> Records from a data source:
══════════════════════════════
Pathway: Vitamin B6 metabolism - Chryseobacterium indologenes
KEGG pathway cio00750
Organism: Chryseobacterium indologenes (Prokaryotes > Bacteria > Bacteroidota > Chryseobacterium)
Class: Metabolism > Metabolism of cofactors and vitamins

Reactions
2-Oxo-3-hydroxy-4-phosphobutanoate <=> O-Phospho-4-hydroxy-L-threonine. O-Phospho-4-hydroxy-L-threonine + 2-Oxoglutarate <=> 2-Oxo-3-hydroxy-4-phosphobutanoate + L-Glutamate (R05085, EC 2.6.1.52). Catalysed by phosphoserine aminotransferase: CEQ15_04840.
3-Amino-2-oxopropyl phosphate => Pyridoxine phosphate. 3-Amino-2-oxopropyl phosphate + 1-Deoxy-D-xylulose 5-phosphate <=> Pyridoxine phosphate + Orthophosphate + 2 H2O (R05838, EC 2.6.99.2). Catalysed by pyridoxine 5-phosphate synthase: CEQ15_12265.
Pyridoxine phosphate => Pyridoxal phosphate. Pyridoxine phosphate + Oxygen <=> Hydrogen peroxide + Pyridoxal phosphate (R00278, EC 1.4.3.5). Catalysed by pyridoxamine 5'-phosphate oxidase: pdxH (CEQ15_13905).
O-Phospho-4-hydroxy-L-threonine => 4-Hydroxy-L-threonine. O-Phospho-4-hydroxy-L-threonine + H2O <=> 4-Hydroxy-L-threonine + Orthophosphate (R05086, EC 4.2.3.1). Catalysed by threonine synthase: CEQ15_14685.
Pyridoxine <=> Pyridoxal. Pyridoxine + Oxygen <=> Pyridoxal + Hydrogen peroxide (R01711, EC 1.4.3.5). Catalysed by pyridoxamine 5'-phosphate oxidase: pdxH.
Pyridoxamine phosphate => Pyridoxal phosphate. Pyridoxamine phosphate + H2O + Oxygen <=> Pyridoxal phosphate + Ammonia + Hydrogen peroxide (R00277, EC 1.4.3.5). Catalysed by pyridoxamine 5'-phosphate oxidase: pdxH.
Pyridoxamine <=> Pyridoxal. Pyridoxamine + H2O + Oxygen <=> Pyridoxal + Ammonia + Hydrogen peroxide (R01710, EC 1.4.3.5). Catalysed by pyridoxamine 5'-phosphate oxidase: pdxH.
══════════════════════════════
> The task:
Send back all the records above word for word.

> Solution:
Pathway: Vitamin B6 metabolism - Chryseobacterium indologenes
KEGG pathway cio00750
Organism: Chryseobacterium indologenes (Prokaryotes > Bacteria > Bacteroidota > Chryseobacterium)
Class: Metabolism > Metabolism of cofactors and vitamins

Reactions
2-Oxo-3-hydroxy-4-phosphobutanoate <=> O-Phospho-4-hydroxy-L-threonine. O-Phospho-4-hydroxy-L-threonine + 2-Oxoglutarate <=> 2-Oxo-3-hydroxy-4-phosphobutanoate + L-Glutamate (R05085, EC 2.6.1.52). Catalysed by phosphoserine aminotransferase: CEQ15_04840.
3-Amino-2-oxopropyl phosphate => Pyridoxine phosphate. 3-Amino-2-oxopropyl phosphate + 1-Deoxy-D-xylulose 5-phosphate <=> Pyridoxine phosphate + Orthophosphate + 2 H2O (R05838, EC 2.6.99.2). Catalysed by pyridoxine 5-phosphate synthase: CEQ15_12265.
Pyridoxine phosphate => Pyridoxal phosphate. Pyridoxine phosphate + Oxygen <=> Hydrogen peroxide + Pyridoxal phosphate (R00278, EC 1.4.3.5). Catalysed by pyridoxamine 5'-phosphate oxidase: pdxH (CEQ15_13905).
O-Phospho-4-hydroxy-L-threonine => 4-Hydroxy-L-threonine. O-Phospho-4-hydroxy-L-threonine + H2O <=> 4-Hydroxy-L-threonine + Orthophosphate (R05086, EC 4.2.3.1). Catalysed by threonine synthase: CEQ15_14685.
Pyridoxine <=> Pyridoxal. Pyridoxine + Oxygen <=> Pyridoxal + Hydrogen peroxide (R01711, EC 1.4.3.5). Catalysed by pyridoxamine 5'-phosphate oxidase: pdxH.
Pyridoxamine phosphate => Pyridoxal phosphate. Pyridoxamine phosphate + H2O + Oxygen <=> Pyridoxal phosphate + Ammonia + Hydrogen peroxide (R00277, EC 1.4.3.5). Catalysed by pyridoxamine 5'-phosphate oxidase: pdxH.
Pyridoxamine <=> Pyridoxal. Pyridoxamine + H2O + Oxygen <=> Pyridoxal + Ammonia + Hydrogen peroxide (R01710, EC 1.4.3.5). Catalysed by pyridoxamine 5'-phosphate oxidase: pdxH.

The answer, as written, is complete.